Konu yaşanılan sürece bir anlam vermek olunca, 2014’ün bu ilk köşe yazımda, Leo Levy’nin ‘A la Vie’ (Le Hayim) adını verdiği ve eşi Benny Levy’nin ölümünün onuncu yılında, bibliyografisini kaleme aldığı bir kitaptan, kısa süreli hayatını dolu dolu yaşamış bir Yahudi düşünürden söz etmek istiyorum.
Benny Levy’nin ismi 1970 yıllarında, Cohn-Bendit ile birlikte Fransa’daki öğrenci ve işçi hareketlerinin liderleri arasında geçer. Ancak ölümünden bu yana on yıl geçmesine rağmen örneğin Jean-Paul Sartre ve Philippe Gavi ile birlikte ‘On a raison de se revolter’ (Ayaklanmak hakkımızdır) gibi pek çok düşünce yazısı ve eseri kaleme alan Levy hiçbir zaman çağdaş sol düşüncenin öncüleri arasında zikredilmedi. Ünlü düşünür Bernard- Henri Levy; “zamanımızın gizli kahramanlarındandı” diye tanımlar kendisini.
Levy, Mısır’da Yahudi bir ailenin çocuğu olarak dünyaya geldi, evinde Arapça konuşulurdu. Sonradan Adel Rıfat adı ile Müslümanlığı seçecek olan abisi Eddy’nin Marksist görüşlerinden etkilendi. Süveyş Savaşı’nda “Yahudilere ölüm!” tehditlerinin artması ile aile 1956’da Fransa’ya göç etti.
Levy, Fransa’daki eğitimi sırasında ‘GP-Gauche Proletarienne’ (Proleter Sol) hareketinin lideri oldu. Mao’dan etkilenmişti. Çünkü Levy’ye göre Mao da, ‘Kırmızı Kitap’la Avraam gibi putları yıkıyordu. 1968 olayları sırasında başında yer aldığı örgüt fabrikalarda, üniversitelerde gerçekleştirilen her ayaklanmada başı çekti. Ancak Filistin yanlısı olmakla birlikte hiçbir zaman şiddet eylemlerini onaylamadı. 1972’de Münih Olimpiyatlarında İsrailli sporcuların Filistinli teröristler tarafından katledilmelerini şiddetle eleştirdi. 1973’te GP’yi dağıttı, militanlara, devrim rüyasının sona erdiğini açıklamaya çalıştı.

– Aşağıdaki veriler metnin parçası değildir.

L-proline biosynthesis in Candidatus Syntrophocurvum alkaliphilum

Class: Amino-acid biosynthesis. Proteins placed by automatic annotation (unreviewed entries).

Sub-pathway: L-glutamate 5-semialdehyde from L-glutamate
Step 1 of 2: glutamate 5-kinase (EC 2.7.2.11). Genes: proB (SYNTR_1437, A0A6I6DIE7)
  L-glutamate + ATP = L-glutamyl 5-phosphate + ADP [RHEA:14877]
Step 2 of 2: glutamate-5-semialdehyde dehydrogenase (EC 1.2.1.41). Genes: proA (SYNTR_1436, A0A6I6DCT0)
  L-glutamate 5-semialdehyde + phosphate + NADP(+) = L-glutamyl 5-phosphate + NADPH + H(+) [RHEA:19541]

Sub-pathway: L-proline from L-glutamate 5-semialdehyde
Step 1 of 1: pyrroline-5-carboxylate reductase (EC 1.5.1.2). Genes: proC (SYNTR_1099, A0A6I6DFF3)
  L-proline + NAD(+) = (S)-1-pyrroline-5-carboxylate + NADH + 2 H(+) [RHEA:14105]
  L-proline + NADP(+) = (S)-1-pyrroline-5-carboxylate + NADPH + 2 H(+) [RHEA:14109]
Organism: Ceratocystis platani. Proteins placed by automatic annotation (unreviewed entries).

Sub-pathway: L-glutamate 5-semialdehyde from L-glutamate
Step 2 of 2: glutamate-5-semialdehyde dehydrogenase (EC 1.2.1.41). Genes: pro1 (CFO_g1668, A0A0F8BTR0)
  L-glutamate 5-semialdehyde + phosphate + NADP(+) = L-glutamyl 5-phosphate + NADPH + H(+) [RHEA:19541]

Sub-pathway: L-glutamate 5-semialdehyde from L-ornithine
Step 1 of 1: ornithine aminotransferase (EC 2.6.1.13). Genes: otaA (CFO_g4575, A0A0F8DAI1)
  a 2-oxocarboxylate + L-ornithine = L-glutamate 5-semialdehyde + an L-alpha-amino acid [RHEA:13877]

Sub-pathway: L-proline from L-glutamate 5-semialdehyde
Step 1 of 1: pyrroline-5-carboxylate reductase (EC 1.5.1.2). Genes: P5CR (CFO_g2058, A0A0F8DI63)
  L-proline + NADP(+) = (S)-1-pyrroline-5-carboxylate + NADPH + 2 H(+) [RHEA:14109]

Pathway: L-proline biosynthesis (amino-acid biosynthesis) in Ceratocystis platani.
L-proline biosynthesis in Winogradskyella thalassocola

Class: Amino-acid biosynthesis. Proteins placed by automatic annotation (unreviewed entries).

Sub-pathway: L-glutamate 5-semialdehyde from L-glutamate
Step 1 of 2: glutamate 5-kinase (EC 2.7.2.11). Genes: proB (SAMN04489796_1011210, A0A1G7Z3A0)
  L-glutamate + ATP = L-glutamyl 5-phosphate + ADP [RHEA:14877]
Step 2 of 2: glutamate-5-semialdehyde dehydrogenase (EC 1.2.1.41). Genes: proA (SAMN04489796_1011209, A0A1G7Z2F8)
  L-glutamate 5-semialdehyde + phosphate + NADP(+) = L-glutamyl 5-phosphate + NADPH + H(+) [RHEA:19541]

Sub-pathway: L-proline from L-glutamate 5-semialdehyde
Step 1 of 1: pyrroline-5-carboxylate reductase (EC 1.5.1.2). Genes: proC (SAMN04489796_1011211, A0A1G7Z343)
  L-proline + NAD(+) = (S)-1-pyrroline-5-carboxylate + NADH + 2 H(+) [RHEA:14105]
  L-proline + NADP(+) = (S)-1-pyrroline-5-carboxylate + NADPH + 2 H(+) [RHEA:14109]
Step 1 of 1: pyrroline-5-carboxylate reductase (EC 1.5.1.2). Genes: proC (SAMN04489796_1011070, A0A1G7YLT1)
  L-proline + NADP(+) = (S)-1-pyrroline-5-carboxylate + NADPH + 2 H(+) [RHEA:14109]
  L-proline + NAD(+) = (S)-1-pyrroline-5-carboxylate + NADH + 2 H(+) [RHEA:14105]

Not placed at a step:
Other members. Genes: SAMN04489796_11237 (A0A1G8L5K2)
L-proline biosynthesis in Ditibartonella choladocola

Class: Amino-acid biosynthesis. Proteins placed by automatic annotation (unreviewed entries).

Sub-pathway: L-glutamate 5-semialdehyde from L-glutamate
Step 1 of 2: glutamate 5-kinase (EC 2.7.2.11). Genes: proB (BBC0122_005650, A0A1U9MFM5)
  L-glutamate + ATP = L-glutamyl 5-phosphate + ADP [RHEA:14877]
Step 2 of 2: glutamate-5-semialdehyde dehydrogenase (EC 1.2.1.41). Genes: proA (BBC0122_005660, A0A1U9MFI9)
  L-glutamate 5-semialdehyde + phosphate + NADP(+) = L-glutamyl 5-phosphate + NADPH + H(+) [RHEA:19541]
L-proline biosynthesis in Vulcanisaeta moutnovskia 768-28

Class: Amino-acid biosynthesis. Proteins placed by automatic annotation (unreviewed entries).

Sub-pathway: L-proline from L-glutamate 5-semialdehyde
Step 1 of 1: pyrroline-5-carboxylate reductase (EC 1.5.1.2). Genes: proC (VMUT_1881, F0QVQ8)
  L-proline + NADP(+) = (S)-1-pyrroline-5-carboxylate + NADPH + 2 H(+) [RHEA:14109]
  L-proline + NAD(+) = (S)-1-pyrroline-5-carboxylate + NADH + 2 H(+) [RHEA:14105]
MapMan bin: RNA processing > RNA modification > N6-threonylcarbamoylation > KEOPS/EKC threonylcarbamoyl-AMP synthase complex > component KAE1
Species: Daucus carota
Database: MapMan bin assignment (PLAZA 5.0)
Identifier: 16.5.2.2.1
Parent terms: is a RNA processing > RNA modification > N6-threonylcarbamoylation > KEOPS/EKC threonylcarbamoyl-AMP synthase complex

Genes assigned to this bin (1):
- DCAR_026317
Pathway: Vibrio cholerae infection - Legionella cherrii
KEGG pathway lcj05110
Organism: Legionella cherrii (Prokaryotes > Bacteria > other Gammaproteobacteria > Legionella)
Class: Human Diseases > Infectious disease: bacterial

Genes
* hap (NCTC11976_00699): zinc metalloproteinase precursor [K08604; EC 3.4.24.25]
# Novobiocin biosynthesis - Epidermidibacterium keratini
KEGG pathway eke00401
Organism: Epidermidibacterium keratini (Prokaryotes > Bacteria > Actinomycetota > Epidermidibacterium)
Class: Metabolism > Biosynthesis of other secondary metabolites

[Reactions]
  L-Tyrosine <=> 3-(4-Hydroxyphenyl)pyruvate. L-Tyrosine + 2-Oxoglutarate <=> 3-(4-Hydroxyphenyl)pyruvate + L-Glutamate (R00734, EC 2.6.1.1, 2.6.1.57, 2.6.1.9). Catalysed by aspartate aminotransferase: EK0264_10180; histidinol-phosphate aminotransferase: hisC (EK0264_14995), EK0264_01650, EK0264_11415; aromatic-amino-acid transaminase: EK0264_07325.
  Prephenate => 3-(4-Hydroxyphenyl)pyruvate. Prephenate + NAD+ <=> 3-(4-Hydroxyphenyl)pyruvate + CO2 + NADH + H+ (R01728, EC 1.3.1.12). Catalysed by prephenate dehydrogenase: EK0264_11085.
phosphatidylethanolamine (1-18:0, 2-18:1) transport, ER membrane-cell envelope (No1) | phosphatidylethanolamine (1-18:0, 2-18:1) [endoplasmic reticulum membrane] + 2.1786e-06 holo_prot_P39524 [cytoplasm] → phosphatidylethanolamine (1-18:0, 2-18:1) [cell envelope] | several | - | DRS2 [YAL026C] | -
phosphatidylethanolamine (1-18:0, 2-18:1) transport, ER membrane-cell envelope (reversible) (No1) | phosphatidylethanolamine (1-18:0, 2-18:1) [cell envelope] + 2.1786e-06 holo_prot_P39524 [cytoplasm] → phosphatidylethanolamine (1-18:0, 2-18:1) [endoplasmic reticulum membrane] | several | - | DRS2 [YAL026C] | -
phosphatidylethanolamine (1-18:0, 2-18:1) transport, Golgi membrane-ER membrane (reversible) (No1) | phosphatidylethanolamine (1-18:0, 2-18:1) [endoplasmic reticulum membrane] + 2.1786e-06 holo_prot_P39524 [cytoplasm] → phosphatidylethanolamine (1-18:0, 2-18:1) [Golgi membrane] | several | - | DRS2 [YAL026C] | -
phosphatidylethanolamine (1-18:1, 2-18:1) transport, Golgi membrane-ER membrane (No1) | phosphatidylethanolamine (1-18:1, 2-18:1) [Golgi membrane] + 2.1786e-06 holo_prot_P39524 [cytoplasm] → phosphatidylethanolamine (1-18:1, 2-18:1) [endoplasmic reticulum membrane] | several | - | DRS2 [YAL026C] | -
phosphatidylethanolamine (1-18:1, 2-18:1) [endoplasmic reticulum membrane] SLIME rxn | phosphatidylethanolamine (1-18:1, 2-18:1) [endoplasmic reticulum membrane] → 0.744046 phosphatidylethanolamine backbone [endoplasmic reticulum membrane] + 0.564934 C18:1 chain [cytoplasm] | several | - | - | -
phosphatidylethanolamine (1-18:1, 2-18:1) transport, ER membrane-lipid particle | phosphatidylethanolamine (1-18:1, 2-18:1) [endoplasmic reticulum membrane] → phosphatidylethanolamine (1-18:1, 2-18:1) [lipid particle] | several | - | - | -
phosphatidylethanolamine (1-18:1, 2-18:1) transport, ER membrane-lipid particle (reversible) | phosphatidylethanolamine (1-18:1, 2-18:1) [lipid particle] → phosphatidylethanolamine (1-18:1, 2-18:1) [endoplasmic reticulum membrane] | several | - | - | -
phosphatidylethanolamine (1-18:1, 2-18:1) transport, mitochondrial membrane-ER membrane (reversible) | phosphatidylethanolamine (1-18:1, 2-18:1) [endoplasmic reticulum membrane] → phosphatidylethanolamine (1-18:1, 2-18:1) [mitochondrial membrane] | several | - | - | -
phosphatidylethanolamine (1-18:1, 2-18:1) transport, mitochondrial membrane-ER membrane | phosphatidylethanolamine (1-18:1, 2-18:1) [mitochondrial membrane] → phosphatidylethanolamine (1-18:1, 2-18:1) [endoplasmic reticulum membrane] | several | - | - | -
phosphatidylethanolamine (1-18:1, 2-18:1) transport, vacuolar membrane-ER membrane (reversible) | phosphatidylethanolamine (1-18:1, 2-18:1) [endoplasmic reticulum membrane] → phosphatidylethanolamine (1-18:1, 2-18:1) [vacuolar membrane] | several | - | - | -
phosphatidylethanolamine (1-18:1, 2-18:1) transport, vacuolar membrane-ER membrane | phosphatidylethanolamine (1-18:1, 2-18:1) [vacuolar membrane] → phosphatidylethanolamine (1-18:1, 2-18:1) [endoplasmic reticulum membrane] | several | - | - | -
Coenzyme metabolism > prenylquinone biosynthesis > plastoquinone biosynthesis > homogentisate solanesyltransferase (HST)
Triticum dicoccoides, MapMan bin assignment (PLAZA 5.0)

Identifier: 7.8.4.1
Parent terms: is a Coenzyme metabolism > prenylquinone biosynthesis > plastoquinone biosynthesis

Genes assigned to this bin (2):
- TRIDC1BG061090
- TRIDC1AG053390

Jean-Paul Sartre onu sekreteri olarak yanına aldı. Levy, Sartre ile Levinas’ı bir araya getirmeyi başardı ve iki ünlü filozofla ‘Le Nouvel Observateur’de yayımlanmak üzere bir dizi söyleşi gerçekleştirdi. ‘Bulantı’ kitabının yazarı bu söyleşilerde, hiçbir zaman umutsuzluğa kapılmadığını belirtti, Yahudi etiğini övdü ve mesyanik düşünceyi savundu. Açıklamalar şok etkisi yarattı, Simone de Beauvoir, Benny Levy’nin yaşlı bir adamı oyuna getirdiğini ileri sürdü.
Levy, Mısır’dan sonra Fransa’da da istenmediği hissetti. Talmud ile ilgilenmeye başladı, İbranice öğrendi, kaşerut kurallarını uyguladı ve 1997’de İsrail’e yerleşerek kendisini tamamen Yahudi felsefe ve öğrenimine verdi. Sadece “Yeruşalayim’in taşları beni sakinleştiriyor” diyen Levy, Yahudi ayrıksılığını kuramsallaştırdı. Emmanuel Levinas’ın görüşlerini inceledi, başta ‘Yahudi olmak’(2003) gibi pek çok eser kaleme aldı. Bir inançtan diğerine geçişini Marx’ın şu sözünü değiştirerek dile getirdi: “Her şeyin temeli, değişim, dünyayı değiştirmek değil, dünyaya gelmiş olmaktır.”
Günlük yaşantısının üç durağı; evi, Tanrı’nın evi ve öğrenim gördüğü ev (Yeşiva) idi. Haftada bir akşamını ondan feyiz almaya gelen Ortodoks Yahudilere yaptığı konuşmalara ayırdı. Benny Levy, yaşamında geçirdiği çelişkili gelişimi özetlemeye çalışan ‘Mao’dan Moşe’ye’ (Mao’dan Musa Peygamber’e) tanımlamasına karşı çıktı ve bu tanımlamayı; ‘Mao’dan geçerek Moşe’den Moşe’ye’ olarak düzeltti. Çünkü her anlamda bir Yahudi olmak onun en büyük amacı idi.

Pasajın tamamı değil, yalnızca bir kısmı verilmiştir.